Penryn Town Hall is a municipal building in Higher Market Street, Penryn, Cornwall, England. The structure, which is used as an events venue and also incorporates a local history museum, is a Grade II* listed building.

==History==
The town hall was built on the site of the Church of St Mary, a pre-reformation house of worship, which dated back at least to the mid-14th century. The long central section of the town hall, which constitutes the original part of the building, was built using rubble masonry recovered from Glasney College, after it was destroyed during the dissolution of the monasteries. Completed in the 17th century, the design involved a symmetrical main frontage with six bays facing Upper Market Square; it was arcaded on the ground floor so that markets could be held, with an assembly hall on the first floor. The building had a turret clock with chimes, made by Thomas Tompion. A barrel vaulted ceiling was introduced into the assembly room when it became the local civic meeting place in the early 18th century. A lock-up was then established in the building in the early 19th century.

The building was remodelled in the neoclassical style and extended at both ends in 1839. The design for the west end involved a four-stage tower: the first stage featured a porch with Tuscan order columns supporting an entablature and a cornice, the second stage incorporated a blind rectangular window, the third stage, which was pedimented, featured a recessed round headed window, while the fourth stage incorporated louvered openings, and the fifth stage, which was octagonal, featured clock faces (the old clock having been transferred to the new tower). The tower was surmounted by a dome and a weather vane.
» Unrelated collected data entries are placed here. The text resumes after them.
Ro-20-1724
Homo sapiens, Enrichr library LINCS L1000 Chem Pert Consensus Sigs

Set type: genes differentially expressed after treatment with a drug or compound
Resource: https://maayanlab.cloud/sigcom-lincs/#/Download

Up-regulated or higher (242):
ZNF331, KRT14, AK1, MPHOSPH8, PLBD1, MSL1, CAPN15, MEOX2, ENC1, HSD17B11, FIS1, KCNK3, ODC1, PTGER3, TSPYL5, MAGEA4, EPS8L2, CAMP, GJA1, MBOAT7, DSP, POSTN, EIF5A, NID2, CALCA,
G0S2, ZNF83, LCN2, KRT23, PIK3R1, KRT6A, STK38, STMN2, STC2, MOAP1, MAGED1, MAGEH1, TRIB2, LSP1, DGKZ, BICC1, VTCN1, ANGPT1, RBP1, TRAPPC6A, OLFM4, YME1L1, CHST11, RHOBTB3, CHL1,
PI3, GGH, FOLR1, PTP4A3, RAB5IF, HEY1, TARBP1, NLRP2, IRS2, SV2B, POLR2I, COG7, GPSM3, ZNF302, MMP9, TMED9, P3H2, UBE2M, CA12, CHGB, SPINK2, SYNPO, CHRNA9, TNNC1, NCALD,
UGP2, PRMT1, PILRB, ADGRG1, CD58, HLA-DQA1, SPP1, PGAM1, UBQLN2, NPIPB3, CD52, NRCAM, FN1, ANKRD27, CTSD, PITX1, EREG, IRAK1, HILPDA, CSRP2, TRIM28, TCTA, NOTCH1, SGCE, CEMIP,
GSPT2, AXIN1, TPM4, TUBB6, PROM1, CD37, ADGRL2, UQCRFS1, FOXG1, FABP4, LTF, CRYAB, AURKB, RARRES1, PNMA8A, ITGAM, FLG, AQP9, LAT2, CKAP4, FBXO9, KCNAB2, PKP2, BSPRY, ZNF117,
RASGRP1, PLS1, RGS4, IFRD2, NUAK1, CHI3L1, NPRL2, FGFBP1, MRPS12, BEX4, TNFSF4, NR4A2, ITGA4, STXBP2, DCTD, CDH3, ZMYM2, LPL, PSG5, SNAP25, PPFIBP2, PAFAH1B3, PRPF4, ID2, RABAC1,
ZNF395, DEFA4, KHDRBS3, ALOX5AP, NUP62, RSL1D1, PAPSS2, AUTS2, FXYD6, NR3C1, SORT1, CD177, SLC16A5, VAV3, KMT2B, SNCA, NR1H2, HSPA2, SOX11, CEACAM8, SCGB2A1, DNAJA3, ZNF274, CYB5R2, TTC3,
MAGEA11, CHI3L2, PGK1, ASCL1, AP2S1, POLR2L, NETO2, BCKDHA, PBX3, CD81, MOXD1, TMEM164, CST1, UBE2G2, CHAC1, BEX1, DHRS2, SLC5A6, TCEAL9, MSMB, SLC2A3, FCN1, CSTA, MFAP3L, LTBP1,
SORBS3, TPD52L1, TSPAN12, QPCT, SLPI, ELMO1, MEF2C, CAPNS1, MMP8, DDX42, DIPK1A, TASOR2, WFDC2, KCNK12, PRKACA, ZNF544, BTG3, CD14, LIG1, NOX1, FABP7, S100P, EHBP1, TMEM147, AKAP9,
ZNF91, HSPA5, BCAM, PTK2B, VLDLR, PMM2, POLE3, KLK7, VPREB1, S100A12, GPI, BPI, FUS, SELL, CEACAM1, PEG10, EPB41L4B

Down-regulated or lower (248):
ABLIM3, ACSL5, ACYP2, ADAM9, ADCY2, ADH5, AGT, AGTR1, AKAP8, AKR1B10, ALCAM, ALDH6A1, ALDOB, AMIGO2, ANAPC10, ANPEP, ANXA4, ANXA5, APOB, APOC3, AQP1, AQP3, AR, ARG2, ARHGEF10,
ARID4B, ASH2L, ATP6V1D, AXL, BAMBI, BCAS1, BIK, BPHL, C1QTNF3, C2CD5, CAPN2, CCL8, CCN2, CD1B, CD1E, CD8A, CD9, CDKN1A, CLIC4, CNIH4, COL14A1, COL15A1, COPS7A, CPA3, CPB1,
CPS1, CPVL, CREG1, CSRP1, CTNND1, CTSE, CYP3A4, CYP3A5, CYP3A7, CYTL1, DEPTOR, DHCR24, DLK1, DLX2, DMBT1, DNMBP, DUSP11, DUSP3, DUSP5, ECI2, EDN1, EIF4ENIF1, EMP1, ENPP1, EPS8,
ERLIN2, EYA1, FBXL12, FCHO1, FGF13, FGFR1, FGFR2, FMO5, FZD1, GAL, GALNT3, GALNT7, GAREM1, GBP2, GCH1, GEM, GPNMB, GPR171, GPR88, GRB7, GSN, HIBCH, HLA-B, HMGA2, HNMT,
HOXC6, HP, HSBP1, HSD17B2, IFI27, IGF2BP3, IGFBP5, IL1R1, INAVA, INSIG1, ITGAE, ITGB4, KCNJ15, KCNN2, KLF4, KLF7, KMO, KRT20, KYNU, L1TD1, LGALS3, LGALS4, LIMS1, LMNA, LRRFIP1,
LSM5, LSM6, LYST, LYZ, MAFB, MAN1C1, MAP7, MCL1, MGP, MS4A4A, MT1E, MT1F, MT1G, MT1H, MT1HL1, MT1M, MT1X, MT2A, MTUS1, MYL9, MYOF, MYRF, NAT1, NID1, NT5E,
NTRK2, OLFML2B, ORC1, OSR2, P2RX5, P2RY14, PCK2, PCM1, PCSK5, PDGFA, PDLIM1, PFDN4, PFDN5, PLAT, PLAU, PLPP1, PLPPR1, PLTP, PMEPA1, PODXL, PRKCA, PROCR, PSD3, PSMB8, RAB21,
RALA, REG3A, RELB, RFC5, RGCC, RGS10, RGS2, RIN2, RNASET2, RPS6KA2, S100A10, S100A2, SACS, SASH1, SCCPDH, SCG5, SDC4, SDCBP, SERPINA1, SERPINB6, SERPIND1, SFTPA2, SFTPB, SFTPC, SFXN3,
SGK1, SLC22A4, SLC2A10, SLC39A14, SLC6A8, SNAP29, SOX9, SPARC, SPATS2L, SPINK4, SPOCK1, SRC, ST3GAL5, TAX1BP3, TBC1D31, TBPL1, TFPI, TGFBI, TIMP4, TIPARP, TJP2, TM4SF1, TM4SF4, TMPRSS2, TMX1,
TNFRSF21, TOB1, TOB2, TPPP3, TPSAB1, TPSB2, TRIM2, TRIM36, TSC22D3, TUBB2A, TXNIP, UCP2, UGT2B28, VCAM1, VNN1, XPO7, YBX3, YTHDF1, ZBTB16, ZCCHC14, ZFP36L1, ZHX2, ZNF217
Organism: Mus musculus
Source: Enrichr library RNAseq Automatic GEO Signatures Mouse
Set type: genes differentially expressed between conditions of a GEO RNA-seq study

Up-regulated or higher (250):
9930111J21Rik2 Abca9 Ada Aif1 Akr1c13 Anapc13 Ankle1 Apoe Arhgef39 Asf1b Atp5f1e Atp5if1 Atp5me Atp5mf Atp5mj Atp5mk Atp5pd Bank1 BC147527 Bex6 Birc5 Bloc1s1 Bmyc Brca2 Bst2
C1qa C1qb C1qc Cadm1 Calml4 Card11 Cbr2 Ccl12 Ccnb2 Ccnd1 Ccr2 Cd163 Cd300e Cd300lg Cd72 Cd74 Cd79b Cd81 Cdc20 Cdca3 Cdca5 Cdca8 Cdkn2c Cenpa Cenpe
Cenpf Cenpq Cenps Cep85 Chd6 Ckb Cks1b Clec10a Clec4b1 Col14a1 Col1a2 Commd4 Cox20 Cox6b1 Cox6c Coxfa4 Crip1 Cyp4f18 D8Ertd738e Ddb2 Dennd5b Derl3 Dlgap5 Dmac1 Dut
Ect2 Eid1 Eno3 Erp29 Exosc5 Exosc6 Fcgrt Fcrl2 Fgd2 Fgl2 Fignl1 Fkbp4 Folr2 Fosb Gm10108 Gm15387 GM20390 Gm21596 Gm9843 Gmfg Gpr183 Gpr34 Gpx3 Grcc10 H2-Aa
H2-Ab1 H2-DMa H2-DMb1 H2-Eb1 H2az1 H2az2 Hdac9 HIST1H2AP Hmgb1 Hmgb2 Hmmr Hpgds Hsd17b8 Ifi213 Ifi27l2a Ighm Irag1 Kif22 Kif2c Klhl6 Knl1 Knstrn Lars2 Lifr Lig1
Limd2 Sap25 Lsm6 Lsm7 Lsp1 Luc7l3 Ly86 Mad2l2 Maf Marcks Mcrip1 Mef2c Micos10 Miga1 Mmachc Mov10 Mrc1 Mrpl33 Mrps21 Mrps25 Ms4a7 mt-Nd2 mt-Nd4 Myl6 Nap1l1
Ndufb10 Ndufb11 Ndufb7 Ndufc2 Ndufs7 Nfkb1 Npl Nrm Nusap1 Nxpe1-ps Osgep Park7 Pbk Pclaf Pet100 Pkmyt1 Pld4 Pmf1 Pola1 Pomp Pparg Ppcdc Ppia Prxl2b Psmb8
Psme1 Ptma Ptpn18 Pttg1 Ramp1 Rbis Rcn3 Rgs10 Rgs18 Rpl10 Rpl13a Rpl21 Rpl23 Rpl23a Rpl31 Rpl35a Rpl36 Rpl37a Rpl38 Rpl41 Rplp1 Rplp2 Rps11 Rps12l1 Rps15
Rps20 Rps24 Rps28 Rps29 Rps5 Rps7-ps3 Rpsa S100a13 Sdhaf4 Sem1 Serf2 Serpinb1a Sh2d1b1 Sirpb1a Ska1 Slamf9 Smagp Smim10l2a Snhg11 Snrpd1 Snrpg Spc24 Srsf5 St3gal6 Stmn1
Stxbp6 Sub1 Sult1a1 Tacc3 Tasl Timm10b Tk1 Tma7 Tmem141 Tmem176a Tmem176b Tmsb4x Tomm6 Tpt1 Trf Trim59 Tspan13 Tspan32 Ttk Tyms Ufc1 Uqcr11 Uqcrq Zfp280d Zfp968-ps

Down-regulated or lower (250):
Aars1, Ackr3, Acly, Acod1, Adam8, Adamtsl5, Afg3l2, Ahnak2, Akr1c18, Aldh2, Alg2, Mak, Ampd3, Angptl2, Ankrd13b, Anpep, Ap5z1, Arg2, Arhgap29, Armc5, Asns, Atg2a, Atp1b3, Atp2a2, Atp6v1a,
Atp6v1b2, Bcas3, Bhlhe40, Bicd2, Blcap, Bmi1, Bmx, Boc, Btbd10, C9orf72, Calu, Cast, Cav2, Ccrl2, Cd274, Cd38, Cerk, Cfap157, Chpf2, Cipc, Clcn7, Clec4e, Clmp, Cln5, Csf3,
Ctsd, Cybb, Dag1, Dcaf5, Dctn1, Ddi2, Dpp8, Dram1, Eaf1, Emilin1, Ero1a, Ets2, Exoc2, F10, F7, Fam20c, Fblim1, Fbxl5, Fbxo30, Fem1c, Flot2, Fut2b, Fyttd1, Fzd1, Gaa,
Gab1, Galns, Galnt6, Gbe1, Gdpd1, Gla, Gm10359, Gm12671, Gm2287, Gm26920, Gm28036, GM28048, Gm37493, Gmfb, Gpam, Gpat4, Gpnmb, Grina, Gsr, Hbp1, Hgsnat, Hid1, Hilpda, Hk1, Hk3,
Hmga1, Hpse, Idh1, Igsf6, Igsf8, Ikbkg, Il12a, Il1a, Il7r, Irf2bpl, Irf8, Itgam, Itgb1, Itgb2, Itgb7, Jak1, Jak2, Kctd20, Kmt5a, Kremen1, Lamp1, Lcor, Lhfpl2, Lims2, Lipc,
Lipn, Litaf, Lox, Lrp10, Lrrc8d, Lyrm7, Mapkapk2, Med15, Mfn1, Mmp14, Msantd4, Mvp, Mxi1, Naglu, Nherf1, Niban2, Nsf, Nsun2, Or1o4, P2ry2, Papss2, Pcyt1a, Peds1, Penk, Pfkl,
Pgam1, Pira2, Pirb, Pkm, Pld2, Plek, Plod3, Plpp3, Plxna1, Pnma1, Pnpla8, Prdx6, Psen1, Psmd2, Ptp4a1, Pwwp4c, Pygl, Rab20, Rab6a, Raf1, Rai14, Rest, Rmc1, Rnf128, Rnf149,
Rragc, Sbno2, Scd2, Sec24d, Sgk1, Sgms2, Sgpl1, Spp1, Sirpa, Slc16a3, Slc17a5, Slc1a4, Slc23a2, Slc25a44, Slc27a4, Slc35a1, Slc38a12, Slc39a14, Slc3a2, Slc44a1, Slc66a3, Slc6a12, Slc71a2, Slc7a11, Snx7,
Soat1, Stk38, Stom, Stoml1, Stx3, Surf4, Susd2, Syt3, Syt5, Tapt1, Tbk1, Tchh, Tex10, Thbs1, Tlr2, Tlr6, Tmeff1, Tmem65, Tmx4, Tnfaip2, Tnfaip3, Tollip, Tor4a, Trappc8, Trpv2,
Ttc7b, Twf1, Ubap1, Ubash3b, Ubxn6, Ugdh, Ugp2, Ugt1a6a, Usb1, Usp33, Uspl1, Vcan, Vegfa, Vps35, Washc2, Xxylt1, Zbtb7a, Zc3h14, Zfp1009, Zfp174, Zfp268, Zfp654, Zfp790, Zfp939, Zswim4

Gene list: Imaging Recruited Contributions Wallerian GSE152206 1
Study: GSE152206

The design for the east end involved a stuccoed bow front with a Venetian window on the first floor and an entablature and a parapet above.

Following significant population growth, largely associated with the status of Penryn as a market town the area became a municipal borough in 1835. After the arcading had been enclosed with wooden panelling, a museum was established on the ground floor. The museum subsequently acquired various local historical artefacts as well as a fire engine dating from the 1860s.

General election results were typically announced in the town hall and, when the Conservative candidate, Major Sydney Goldman, won the Penryn and Falmouth seat at the January 1910 general election, he was cheered on the steps of the building. The borough council continued to use the town hall as its meeting place for much of the 20th century, although the council officers and their departments were based at offices in Broad Street. The town hall ceased to be the local seat of government after the enlarged Carrick District Council was formed in Truro in 1974. However, it continued to be the meeting place of Penryn Town Council and it also became an approved venue for weddings and civil partnership ceremonies in September 2011.

Works of art in the town hall include a portrait by John Opie of Lieutenant James Rusden of the Royal Navy who died in 1836. There is also a portrait by Edward Arthur Fellowes Prynne of the former mayor, John Bisson, and a portrait by Joseph Sydney Willis Hodges of another former mayor, James Read.